### ACTIVITY
Write out exactly the lines from the line that contains "Column: cells-14-01788.nxml-Table_1-Target" through the final line of the listing below, and no others.

### STORED DATA
Gene lists read by software from the paper's tables and supplementary files (Rummagene). Names were converted to human gene symbols, whatever the organism studied; row order is not kept.

Genes (5): BMP6 GLS IDH1 IDH2 PKM
Column: cells-14-01788.nxml-Table_1-Target

Paper: PMC12651597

### WRITTEN REPLY
Column: cells-14-01788.nxml-Table_1-Target

Paper: PMC12651597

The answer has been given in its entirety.